If the outer shell of the electron is not closed, it is known as a valence electron. In the case of a single covalent bond, both electrons contribute one valence electron to form a shared pair; in the case of an ionic bond, both electrons contribute one valence electron and the bond is known as a single ionic bond.
The presence of valence electrons can influence the chemical properties of an element, such as its valency — whether or not it can form chemical bonds with other elements, and if so, how readily and with how many other elements. In this way, the reactivity of a given element is highly dependent on the electronic configuration of the element. A valence electron can only exist in the outermost electron shell of a main-group element; however, a valence electron can also exist in the innermost electron shell of a transition metal, whereas a main-group element cannot.
Chemical inertness is generally associated with the presence of an atom with a closed shell of valence electrons (i.e., the configuration of a noble gas).
Chemical Reactions
The bonding behaviour of an atom is governed by the number of valence electrons present in the atom. As a result, elements whose atoms have the potential to contain the same number of valence electrons are clustered together in the periodic table of the elements.
In terms of metallic elements, the most reactive type is an alkali metal of group 1 (for example, sodium or potassium), which is due to the fact that such an atom has only one valence electron. This one valence electron is easily lost during the formation of an ionic bond, which provides the necessary ionisation energy, resulting in the formation of a positive ion (cation) with a closed shell (e.g., Na+ or K+) with a closed shell. A group 2 alkaline earth metal (for example, magnesium) is slightly less reactive than a group 1 alkaline earth metal because each atom must lose two valence electrons in order to form a positive ion with a closed shell (for example, Mg+).
Electrical Conductivity
A metal, a nonmetal, or a semiconductor are all classified based on the electrical conductivity of their valence electrons. Valence electrons are also responsible for the chemical bonding of an element (or metalloid).

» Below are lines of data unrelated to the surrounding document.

Cardiolipin Biosynthesis CL(18:4(6Z,9Z,12Z,15Z)/16:1(9Z)/20:2(11Z,14Z)/18:0) (SMP0219340)

Organism: Homo sapiens
Category: Metabolite Pathway / Metabolic

Description:
Cardiolipin (CL) is an important component of the inner mitochondrial membrane where it constitutes about 20% of the total lipid composition. It is essential for the optimal function of numerous enzymes that are involved in mitochondrial energy metabolism (Wikipedia). Cardiolipin biosynthesis occurs mainly in the mitochondria, but there also exists an alternative synthesis route for CDP-diacylglycerol that takes place in the endoplasmic reticulum. This second route may supplement this pathway. All membrane-localized enzymes are coloured dark green in the image. First, dihydroxyacetone phosphate (or glycerone phosphate) from glycolysis is used by the cytosolic enzyme glycerol-3-phosphate dehydrogenase [NAD(+)] to synthesize sn-glycerol 3-phosphate. Second, the mitochondrial outer membrane enzyme glycerol-3-phosphate acyltransferase esterifies an acyl-group to the sn-1 position of sn-glycerol 3-phosphate to form 1-acyl-sn-glycerol 3-phosphate (lysophosphatidic acid or LPA). Third, the enzyme 1-acyl-sn-glycerol-3-phosphate acyltransferase converts LPA into phosphatidic acid (PA or 1,2-diacyl-sn-glycerol 3-phosphate) by esterifying an acyl-group to the sn-2 position of the glycerol backbone. PA is then transferred to the inner mitochondrial membrane to continue cardiolipin synthesis. Fourth, magnesium-dependent phosphatidate cytidylyltransferase catalyzes the conversion of PA into CDP-diacylglycerol. Fifth, CDP-diacylglycerol--glycerol-3-phosphate 3-phosphatidyltransferase synthesizes phosphatidylglycerophosphate (PGP). Sixth, phosphatidylglycerophosphatase and protein-tyrosine phosphatase dephosphorylates PGP to form phosphatidylglycerol (PG). Last, cardiolipin synthase catalyzes the synthesis of cardiolipin by transferring a phosphatidyl group from a second CDP-diacylglycerol to PG. It requires a divalent metal cation cofactor.

Proteins:
Glycerol-3-phosphate dehydrogenase [NAD(+)], cytoplasmic (GPD1, P21695); 1-Acyl-sn-glycerol-3-phosphate acyltransferase epsilon (AGPAT5, Q9NUQ2); Phosphatidate cytidylyltransferase 2 (CDS2, O95674); CDP-diacylglycerol--glycerol-3-phosphate 3-phosphatidyltransferase, mitochondrial (PGS1, Q32NB8); Phosphatidylglycerophosphatase and protein-tyrosine phosphatase 1 (PTPMT1, Q8WUK0); Cardiolipin synthase (CRLS1, Q9UJA2); Glycerol-3-phosphate acyltransferase

Genes in the diagram:
GPAM

Metabolites:
Coenzyme A; Cytidine monophosphate; Cytidine triphosphate; Dihydroxyacetone phosphate; Glycerol 3-phosphate; Hydrogen Ion; LysoPA(18:4(6Z,9Z,12Z,15Z)/0:0); NAD; NADH; PA(18:4(6Z,9Z,12Z,15Z)/16:1(9Z)); Palmitoleyl-CoA; PG(16:0/16:0); Phosphate; Pyrophosphate; Stearidonoyl-CoA; Water

Reactions among these elements:
1. Dihydroxyacetone phosphate + NADH => Glycerol 3-phosphate + NAD; enzyme: Glycerol-3-phosphate dehydrogenase [NAD(+)], cytoplasmic (GPD1)
2. Stearidonoyl-CoA + Glycerol 3-phosphate => Coenzyme A + LysoPA(18:4(6Z,9Z,12Z,15Z)/0:0); enzyme: Glycerol-3-phosphate acyltransferase (GPAM)

References:
PMID 16678169, PMID 21173190, PMID 22409430, PMID 18238778, PMID 16460752, PMID 24549054, PMID 7772607, PMID 14702039, PMID 17974005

When in the solid state, metallic elements have a high electrical conductivity, which is characteristic of most metals. Consequently, metals are found to the left of nonmetals in each row of the periodic table, and as such, they have a smaller number of possible valence electrons than do nonmetals. Nevertheless, because the ionisation energy of a metal atom is small, a metal atom’s valence electron is relatively free to leave one atom and associate with another atom nearby when the metal atom is in the solid state. Such a “free” electron can be moved under the influence of an electric field, and the motion of the electron results in the generation of an electric current, which is responsible for the electrical conductivity of a metal. Copper, Aluminium, Silver, and Gold are examples of conductors that are both efficient and beautiful.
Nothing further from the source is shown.